▶ **WHAT YOU HAVE TO DO**
Count every line below in which "member" occurs, then give only the count.

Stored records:
>>

KCND1, KCNE3, KCNH1, KCNH2, KCNH4, KCNH5, KCNIP2, KCNJ4, KCNK1, KCNN4, KCP, KCTD10, KCTD14, KCTD15, KCTD16, KCTD18, KCTD2, KCTD20, KCTD21, KCTD3, KCTD5, KCTD7, KCTD9, KDELR1, KDELR2,
KDF1, KDM1A, KDM1B, KDM2A, KDM2B, KDM3A, KDM3B, KDM4A, KDM4D, KDM5A, KDM5C, KDM6A, KDM7A, KDSR, KEAP1, KEL, KGD4, KHDC4, KHDRBS1, KHSRP, KIAA0232, KIAA0319L, KIAA0513, KIAA0586, KIAA0753,
KIAA1143, KIAA1328, KIAA1586, KIAA1958, KIAA2013, KICS2, KIF11, KIF14, KIF15, KIF16B, KIF18B, KIF1B, KIF20A, KIF20B, KIF21A, KIF21B, KIF22, KIF27, KIF2A, KIF2C, KIF3A, KIF3B, KIF9, KIFAP3, KIFBP,
KIFC1, KIFC3, KIN, KIRREL2, KLF1, KLF11, KLF13, KLF16, KLF5, KLHDC10, KLHDC3, KLHDC8A, KLHDC8B, KLHDC9, KLHL11, KLHL18, KLHL20, KLHL21, KLHL22, KLHL23, KLHL24, KLHL26, KLHL27, KLHL28, KLHL32,
KLHL36, KLHL41, KLHL42, KLHL5, KLHL7, KLK2, KLK8, KMT2B, KMT2C, KMT2E, KMT5A, KMT5C, KNL1, KNSTRN, KPNA1, KPNA2, KPNA3, KPNA5, KPNA6, KPNB1, KPTN, KRABD2, KRABD3, KRABD5, KRAS,
KRI1, KRIT1, KRR1, KRT15, KRT18, KRT8, KRTAP2-3, KRTAP2-4, KRTCAP2, KRTCAP3, KSR1, KTI12, KYAT1, KYAT3, L3MBTL1, L3MBTL2, LACTB2, LAMB1, LAMB3, LAMC1, LAMP1, LAMP2, LAMTOR1, LAMTOR3, LAMTOR5,
LANCL1, LANCL2, LAP3, LAPTM4A, LARP1, LARP7, LARS1, LARS2, LAS1L, LATS2, LBH, LBHD1, LBR, LCA5, LCA5L, LCLAT1, LCMT2, LCN2, LCOR, LCORL, LCP1, LCP2, LDB1, LDLR, LDLRAP1,
LEF1, LEKR1, LEMD2, LEMD3, LENG8, LEPR, LEPROT, LETM2, LGALS1, LGALS12, LGALS8, LGR4, LGR6, LIAS, LIAT1, LIFR, LIG1, LIG3, LIG4, LILRA1, LILRA2, LIMCH1, LIMD1, LIMK2, LIMS1,
LIN28B, LIN37, LIN54, LIN7C, LINS1, LIPT1, LIPT2, LIX1L, LLGL2, LLPH, LMAN2, LMAN2L, LMBR1, LMBR1L, LMBRD1, LMBRD2, LMF2, LMLN, LMNA, LMNB1, LMNB2, LMO1, LMO2, LMO4, LMTK2,
LNP1, LOC100505841, LOC441493, LOC730098, LONP1, LONP2, LONRF3, LPCAT2, LPCAT3, LPIN2, LPIN3, LRATD1, LRBA, LRCH3, LRFN4, LRG1, LRGUK, LRMDA, LRP10, LRP12, LRP2BP, LRP3, LRP5, LRR1, LRRC14,
LRRC20, LRRC23, LRRC27, LRRC28, LRRC37A3, LRRC40, LRRC41, LRRC45, LRRC46, LRRC47, LRRC56, LRRC58, LRRC59, LRRC61, LRRC63, LRRC7, LRRC71, LRRC8A, LRRC8B, LRRC8C, LRRFIP2, LRRIQ3, LRSAM1, LRTOMT, LSG1,
LSM10, LSM11, LSM14A, LSM4, LSM5, LSM6, LSM8, LTAP1, LTBP1, LTBP3, LTBP4, LTBR, LTK, LTO1, LTV1, LUC7L, LUC7L2, LUC7L3, LURAP1, LY6G5C, LY6G6F, LY9, LYAR, LYL1, LYN,
LYNX1, LYPD4, LYPLA1, LYRM1, LYRM2, LYRM7, LYRM9, LYSMD1, LYSMD3, LYST, LZTFL1, LZTR1, LZTS3, MACC1, MACF1, MACIR, MACO1, MACROD1, MAD1L1, MAD2L1, MAD2L1BP, MADCAM1, MADD, MAEA, MAF1,
MAFA, MAFF, MAFG, MAFK, MAGEA8, MAGEB1, MAGEB2, MAGI2, MAGIX, MAGOHB, MAGT1, MAIP1, MAJIN, MAK, MAK16, MALSU1, MAML1, MAML2, MAML3, MAMSTR, MAN1B1, MAN2A2, MAN2C1, MANBA, MANBAL,
MAP1B, MAP1LC3B, MAP1LC3B2, MAP1S, MAP2K1, MAP2K2, MAP2K5, MAP2K7, MAP3K10, MAP3K11, MAP3K12, MAP3K13, MAP3K14, MAP3K2, MAP3K20, MAP3K3, MAP3K4, MAP3K5, MAP3K6, MAP3K7, MAP4, MAP4K1, MAP4K3, MAP7, MAPDA,
MAPK1, MAPK13, MAPK14, MAPK6, MAPK7, MAPK8, MAPK8IP3, MAPK9, MAPKAP1, MAPKAPK3, MAPKAPK5, MAPRE2, MAPT, MARCHF2, MARCHF3, MARCHF8, MARF1, MARK2, MARK3, MARK4, MARS1, MASP2, MAST1, MAST2, MAST3,
MAST4, MASTL, MAT2B, MATCAP1, MATCAP2, MATR3, MAU2, MAZ, MBD1, MBD2, MBD4, MBD5, MBD6, MBIP, MBLAC1, MBLAC2, MBNL1, MBNL2, MBOAT7, MBTD1, MBTPS2, MCAM, MCAT, MCC, MCCC1,
MCCC2, MCEE, MCF2L2, MCFD2, MCIDAS, MCL1, MCM10, MCM2, MCM3, MCM3AP, MCM6, MCM7, MCM8, MCM9, MCMBP, MCOLN1, MCRIP1, MCRIP2, MCRS1, MCTP1, MCTS1, MCU, MCUR1, MDH2, MDK,
MDM2, MDN1, MDP1, MEA1, MEAK7, MECOM, MECR, MED1, MED10, MED12, MED14, MED15, MED17, MED18, MED20, MED21, MED22, MED24, MED25, MED26, MED27, MED28, MED30, MED31, MED4,
MED8, MEF2A, MEF2B, MEF2C, MEF2D, MEGF11, MEGF8, MEGF9, MEIOB, MEIS1, MEMO1, MEN1, MEPCE, MERTK, MESD, MESP2, METAP1, METAP1D, METAP2, METTL1, METTL14, METTL15, METTL16, METTL17, METTL18,
# Dsl1/NZR complex

Organism: Aspergillus nidulans FGSC A4
Source: Gene Ontology annotations
Aspect: cellular component
Evidence codes: IBA biological aspect of ancestor; IEA electronic annotation

A multisubunit tethering complex, i.e. a protein complex involved in mediating the initial interaction between vesicles and the membranes with which they fuse, that is involved in trafficking from the Golgi apparatus to the ER. In Saccharomyces cerevisiae the Dsl1p complex contains Dsl1p, Tip20p, and Sec39p.

Genes annotated directly (2):
- ANIA_04884 (RINT-1 family protein): part of, IBA; IEA
- ANIA_09435 (uncharacterized protein): part of, IBA

Identifier: GO:0070939
Synonyms: Dsl1p complex; NZR complex
Parent terms: is a vesicle tethering complex; is a endoplasmic reticulum protein-containing complex
# MEL-HO_cell

Organism: Homo sapiens
Source: Enrichr library Jensen TISSUES
Set type: genes or proteins expressed in a tissue or cell type
Resource: http://tissues.jensenlab.org/

Genes (11):
- TAP2 (transporter 2, ATP binding cassette subfamily B member)
- ABCF3 (ATP binding cassette subfamily F member 3)
- ABCB5 (ATP binding cassette subfamily B member 5)
- ABCA12 (ATP binding cassette subfamily A member 12)
- TAP1 (transporter 1, ATP binding cassette subfamily B member)
- ABCF2 (ATP binding cassette subfamily F member 2)
- ABCB6 (ATP binding cassette subfamily B member 6 (LAN blood group))
- ABCD4 (ATP binding cassette subfamily D member 4)
- ABCF1 (ATP binding cassette subfamily F member 1)
- ABCA5 (ATP binding cassette subfamily A member 5)
- ABCE1 (ATP binding cassette subfamily E member 1)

<<

▶ **SOLUTION TO THIS EXERCISE**
11